Count how many lines of the data below contain the string "Hydroxyethyl"; the reply should be that number alone.

#### [Input]
⁂
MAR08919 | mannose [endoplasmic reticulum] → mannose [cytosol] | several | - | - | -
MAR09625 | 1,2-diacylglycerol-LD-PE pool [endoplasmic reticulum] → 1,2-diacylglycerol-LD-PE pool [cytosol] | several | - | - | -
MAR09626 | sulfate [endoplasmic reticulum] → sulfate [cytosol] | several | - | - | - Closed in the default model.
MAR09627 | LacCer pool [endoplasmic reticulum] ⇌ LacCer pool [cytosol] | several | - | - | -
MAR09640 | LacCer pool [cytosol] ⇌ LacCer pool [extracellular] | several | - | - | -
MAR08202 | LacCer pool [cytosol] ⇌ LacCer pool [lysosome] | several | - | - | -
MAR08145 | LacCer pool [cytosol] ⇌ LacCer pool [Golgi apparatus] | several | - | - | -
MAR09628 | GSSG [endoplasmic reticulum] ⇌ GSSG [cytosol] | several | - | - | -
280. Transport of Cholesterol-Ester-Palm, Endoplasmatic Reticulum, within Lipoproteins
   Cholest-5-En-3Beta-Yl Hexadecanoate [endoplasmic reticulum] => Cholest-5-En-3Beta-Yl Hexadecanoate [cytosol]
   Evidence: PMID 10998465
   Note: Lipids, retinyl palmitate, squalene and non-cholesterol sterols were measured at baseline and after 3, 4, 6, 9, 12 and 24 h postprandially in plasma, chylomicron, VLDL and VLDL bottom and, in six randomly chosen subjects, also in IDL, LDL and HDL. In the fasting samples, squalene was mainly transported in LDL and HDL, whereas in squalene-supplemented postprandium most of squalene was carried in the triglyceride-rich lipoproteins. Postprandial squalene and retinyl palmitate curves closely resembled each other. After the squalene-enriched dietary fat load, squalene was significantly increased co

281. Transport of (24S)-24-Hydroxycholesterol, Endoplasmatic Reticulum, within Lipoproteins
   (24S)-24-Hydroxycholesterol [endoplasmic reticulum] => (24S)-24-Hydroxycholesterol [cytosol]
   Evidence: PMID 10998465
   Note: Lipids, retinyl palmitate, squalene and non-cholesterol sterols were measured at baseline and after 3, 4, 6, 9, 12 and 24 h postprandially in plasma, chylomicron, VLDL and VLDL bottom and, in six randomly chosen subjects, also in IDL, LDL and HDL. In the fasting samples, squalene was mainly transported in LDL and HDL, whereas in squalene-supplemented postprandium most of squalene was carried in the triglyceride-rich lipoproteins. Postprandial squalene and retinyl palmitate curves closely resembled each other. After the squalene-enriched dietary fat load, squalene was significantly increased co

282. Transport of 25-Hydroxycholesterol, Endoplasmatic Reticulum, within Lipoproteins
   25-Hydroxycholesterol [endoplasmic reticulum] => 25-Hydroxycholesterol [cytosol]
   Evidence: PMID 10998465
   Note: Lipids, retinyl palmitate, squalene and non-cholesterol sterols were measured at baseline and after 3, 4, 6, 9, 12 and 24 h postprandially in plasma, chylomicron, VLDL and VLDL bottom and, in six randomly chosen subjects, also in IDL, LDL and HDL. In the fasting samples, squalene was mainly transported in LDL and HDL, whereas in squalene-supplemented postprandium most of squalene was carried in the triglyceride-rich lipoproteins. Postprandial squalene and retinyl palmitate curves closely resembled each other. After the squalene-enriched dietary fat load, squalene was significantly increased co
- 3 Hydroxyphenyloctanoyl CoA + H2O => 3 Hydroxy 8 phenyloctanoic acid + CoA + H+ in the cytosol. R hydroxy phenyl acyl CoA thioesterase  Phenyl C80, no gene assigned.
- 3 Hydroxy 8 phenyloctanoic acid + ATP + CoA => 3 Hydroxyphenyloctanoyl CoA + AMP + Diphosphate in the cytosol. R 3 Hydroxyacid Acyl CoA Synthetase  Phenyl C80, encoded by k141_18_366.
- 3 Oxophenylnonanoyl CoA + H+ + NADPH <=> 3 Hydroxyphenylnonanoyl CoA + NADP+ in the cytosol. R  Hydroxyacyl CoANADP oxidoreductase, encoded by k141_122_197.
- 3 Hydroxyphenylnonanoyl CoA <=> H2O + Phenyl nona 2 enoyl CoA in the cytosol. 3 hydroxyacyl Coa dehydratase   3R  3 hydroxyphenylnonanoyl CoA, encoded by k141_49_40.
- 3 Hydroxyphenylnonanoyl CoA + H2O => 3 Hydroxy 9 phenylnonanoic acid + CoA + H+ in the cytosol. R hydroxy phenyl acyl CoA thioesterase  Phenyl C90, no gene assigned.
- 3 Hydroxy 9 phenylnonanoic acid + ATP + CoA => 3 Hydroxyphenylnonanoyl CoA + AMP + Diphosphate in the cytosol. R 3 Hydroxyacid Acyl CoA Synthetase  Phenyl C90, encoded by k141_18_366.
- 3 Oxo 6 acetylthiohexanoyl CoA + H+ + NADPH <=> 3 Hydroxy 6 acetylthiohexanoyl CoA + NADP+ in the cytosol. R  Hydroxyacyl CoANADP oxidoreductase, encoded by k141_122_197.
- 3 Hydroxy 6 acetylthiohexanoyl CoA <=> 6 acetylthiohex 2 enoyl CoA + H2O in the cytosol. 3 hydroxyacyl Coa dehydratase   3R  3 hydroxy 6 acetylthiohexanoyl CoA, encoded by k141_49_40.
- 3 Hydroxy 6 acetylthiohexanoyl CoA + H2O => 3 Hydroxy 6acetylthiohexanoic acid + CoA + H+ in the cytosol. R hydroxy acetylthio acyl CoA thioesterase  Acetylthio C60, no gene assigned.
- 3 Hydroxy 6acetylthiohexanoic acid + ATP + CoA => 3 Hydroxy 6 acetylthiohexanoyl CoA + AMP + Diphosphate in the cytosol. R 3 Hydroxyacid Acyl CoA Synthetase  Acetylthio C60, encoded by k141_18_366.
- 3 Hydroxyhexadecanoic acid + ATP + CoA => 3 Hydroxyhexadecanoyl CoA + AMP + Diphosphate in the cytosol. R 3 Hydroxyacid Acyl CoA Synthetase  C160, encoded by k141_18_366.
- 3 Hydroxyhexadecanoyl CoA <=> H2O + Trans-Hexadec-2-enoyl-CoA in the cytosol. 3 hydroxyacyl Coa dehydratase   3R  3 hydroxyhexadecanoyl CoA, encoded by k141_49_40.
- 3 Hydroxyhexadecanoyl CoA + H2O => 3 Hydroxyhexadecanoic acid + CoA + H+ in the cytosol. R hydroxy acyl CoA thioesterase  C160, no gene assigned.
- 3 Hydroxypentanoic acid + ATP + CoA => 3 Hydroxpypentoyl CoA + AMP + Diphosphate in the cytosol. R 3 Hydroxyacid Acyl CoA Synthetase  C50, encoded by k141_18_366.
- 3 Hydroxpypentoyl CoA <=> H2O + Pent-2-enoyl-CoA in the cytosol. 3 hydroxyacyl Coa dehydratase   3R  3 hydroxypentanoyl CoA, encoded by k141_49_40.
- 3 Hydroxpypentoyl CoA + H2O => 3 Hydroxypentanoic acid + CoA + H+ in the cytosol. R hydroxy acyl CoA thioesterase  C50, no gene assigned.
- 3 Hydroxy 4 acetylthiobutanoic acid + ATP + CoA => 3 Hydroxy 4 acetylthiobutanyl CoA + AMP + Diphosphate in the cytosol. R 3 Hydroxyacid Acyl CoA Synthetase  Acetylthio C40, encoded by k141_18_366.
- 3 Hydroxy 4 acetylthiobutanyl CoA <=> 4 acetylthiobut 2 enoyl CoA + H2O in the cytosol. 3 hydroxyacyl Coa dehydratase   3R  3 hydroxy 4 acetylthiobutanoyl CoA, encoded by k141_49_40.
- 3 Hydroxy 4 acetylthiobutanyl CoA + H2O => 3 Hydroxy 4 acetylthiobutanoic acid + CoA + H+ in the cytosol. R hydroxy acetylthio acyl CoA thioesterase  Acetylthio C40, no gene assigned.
⁂
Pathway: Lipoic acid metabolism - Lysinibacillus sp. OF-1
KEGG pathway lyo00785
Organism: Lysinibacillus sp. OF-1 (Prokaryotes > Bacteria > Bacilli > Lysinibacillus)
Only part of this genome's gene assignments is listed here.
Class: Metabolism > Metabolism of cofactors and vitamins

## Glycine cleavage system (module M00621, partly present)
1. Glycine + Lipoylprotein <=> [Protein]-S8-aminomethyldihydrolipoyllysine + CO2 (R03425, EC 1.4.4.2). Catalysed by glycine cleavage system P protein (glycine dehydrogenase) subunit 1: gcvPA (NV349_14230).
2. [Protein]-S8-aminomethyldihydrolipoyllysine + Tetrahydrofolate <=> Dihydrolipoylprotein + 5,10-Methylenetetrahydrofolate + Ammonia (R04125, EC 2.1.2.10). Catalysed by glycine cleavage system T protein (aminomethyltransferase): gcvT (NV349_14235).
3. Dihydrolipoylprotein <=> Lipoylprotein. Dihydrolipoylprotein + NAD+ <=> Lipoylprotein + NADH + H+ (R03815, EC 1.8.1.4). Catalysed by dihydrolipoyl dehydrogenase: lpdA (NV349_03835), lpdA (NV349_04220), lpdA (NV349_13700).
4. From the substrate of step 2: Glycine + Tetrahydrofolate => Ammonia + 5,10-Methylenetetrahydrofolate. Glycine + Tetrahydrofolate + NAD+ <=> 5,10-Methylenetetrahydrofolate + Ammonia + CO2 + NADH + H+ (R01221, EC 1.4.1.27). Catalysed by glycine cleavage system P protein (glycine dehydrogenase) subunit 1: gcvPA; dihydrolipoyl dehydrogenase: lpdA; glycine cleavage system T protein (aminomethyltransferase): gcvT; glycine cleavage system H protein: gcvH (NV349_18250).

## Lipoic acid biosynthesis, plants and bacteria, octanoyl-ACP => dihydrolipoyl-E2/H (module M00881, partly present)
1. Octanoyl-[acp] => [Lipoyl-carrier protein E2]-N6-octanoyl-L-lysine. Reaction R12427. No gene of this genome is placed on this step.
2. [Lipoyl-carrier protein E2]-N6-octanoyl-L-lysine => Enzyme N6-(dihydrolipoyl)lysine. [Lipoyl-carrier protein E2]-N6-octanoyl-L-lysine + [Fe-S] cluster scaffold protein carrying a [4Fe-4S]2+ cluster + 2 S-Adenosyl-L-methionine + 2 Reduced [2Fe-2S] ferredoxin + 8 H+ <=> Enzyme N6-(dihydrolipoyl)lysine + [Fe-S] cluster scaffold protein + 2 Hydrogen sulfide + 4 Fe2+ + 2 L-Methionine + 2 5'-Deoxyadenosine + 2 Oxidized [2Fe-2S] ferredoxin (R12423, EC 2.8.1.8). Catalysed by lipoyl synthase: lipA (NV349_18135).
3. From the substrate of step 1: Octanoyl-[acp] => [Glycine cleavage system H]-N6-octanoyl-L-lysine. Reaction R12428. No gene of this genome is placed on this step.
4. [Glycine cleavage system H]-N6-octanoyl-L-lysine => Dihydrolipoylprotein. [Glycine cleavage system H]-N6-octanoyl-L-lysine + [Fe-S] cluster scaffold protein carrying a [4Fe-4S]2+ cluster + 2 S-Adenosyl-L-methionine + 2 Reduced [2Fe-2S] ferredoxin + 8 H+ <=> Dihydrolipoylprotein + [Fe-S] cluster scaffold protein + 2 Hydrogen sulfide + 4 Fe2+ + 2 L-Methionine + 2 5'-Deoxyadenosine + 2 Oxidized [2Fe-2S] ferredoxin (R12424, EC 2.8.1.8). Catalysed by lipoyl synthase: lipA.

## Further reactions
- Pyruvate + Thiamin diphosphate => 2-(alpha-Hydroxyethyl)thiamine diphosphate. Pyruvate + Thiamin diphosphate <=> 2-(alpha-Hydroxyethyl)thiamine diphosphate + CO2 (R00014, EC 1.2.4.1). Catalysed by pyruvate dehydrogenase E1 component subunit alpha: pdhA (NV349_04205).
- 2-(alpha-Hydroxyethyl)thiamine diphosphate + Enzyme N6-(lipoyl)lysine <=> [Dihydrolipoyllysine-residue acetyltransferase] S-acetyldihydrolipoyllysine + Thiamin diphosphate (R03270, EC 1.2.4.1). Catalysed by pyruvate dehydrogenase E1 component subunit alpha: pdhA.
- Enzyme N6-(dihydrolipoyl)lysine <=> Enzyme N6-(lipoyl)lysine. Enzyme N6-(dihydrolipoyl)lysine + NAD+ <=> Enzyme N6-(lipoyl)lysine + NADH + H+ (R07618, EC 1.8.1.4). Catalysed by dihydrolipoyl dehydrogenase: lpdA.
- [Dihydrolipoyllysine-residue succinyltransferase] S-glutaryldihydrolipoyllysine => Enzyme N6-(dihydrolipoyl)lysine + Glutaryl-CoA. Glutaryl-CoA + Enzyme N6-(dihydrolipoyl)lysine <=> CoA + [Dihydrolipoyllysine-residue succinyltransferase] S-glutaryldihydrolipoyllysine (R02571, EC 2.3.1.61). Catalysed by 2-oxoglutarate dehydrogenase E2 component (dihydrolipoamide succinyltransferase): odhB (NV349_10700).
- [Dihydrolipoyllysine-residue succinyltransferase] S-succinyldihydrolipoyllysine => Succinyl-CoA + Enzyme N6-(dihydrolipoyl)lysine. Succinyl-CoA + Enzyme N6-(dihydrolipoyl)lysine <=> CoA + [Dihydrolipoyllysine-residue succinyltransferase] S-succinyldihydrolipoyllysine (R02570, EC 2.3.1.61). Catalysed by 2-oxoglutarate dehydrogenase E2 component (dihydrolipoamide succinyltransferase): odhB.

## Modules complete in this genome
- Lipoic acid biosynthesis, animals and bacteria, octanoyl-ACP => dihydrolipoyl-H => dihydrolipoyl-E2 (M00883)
⁂
#### [Solution to this exercise]
2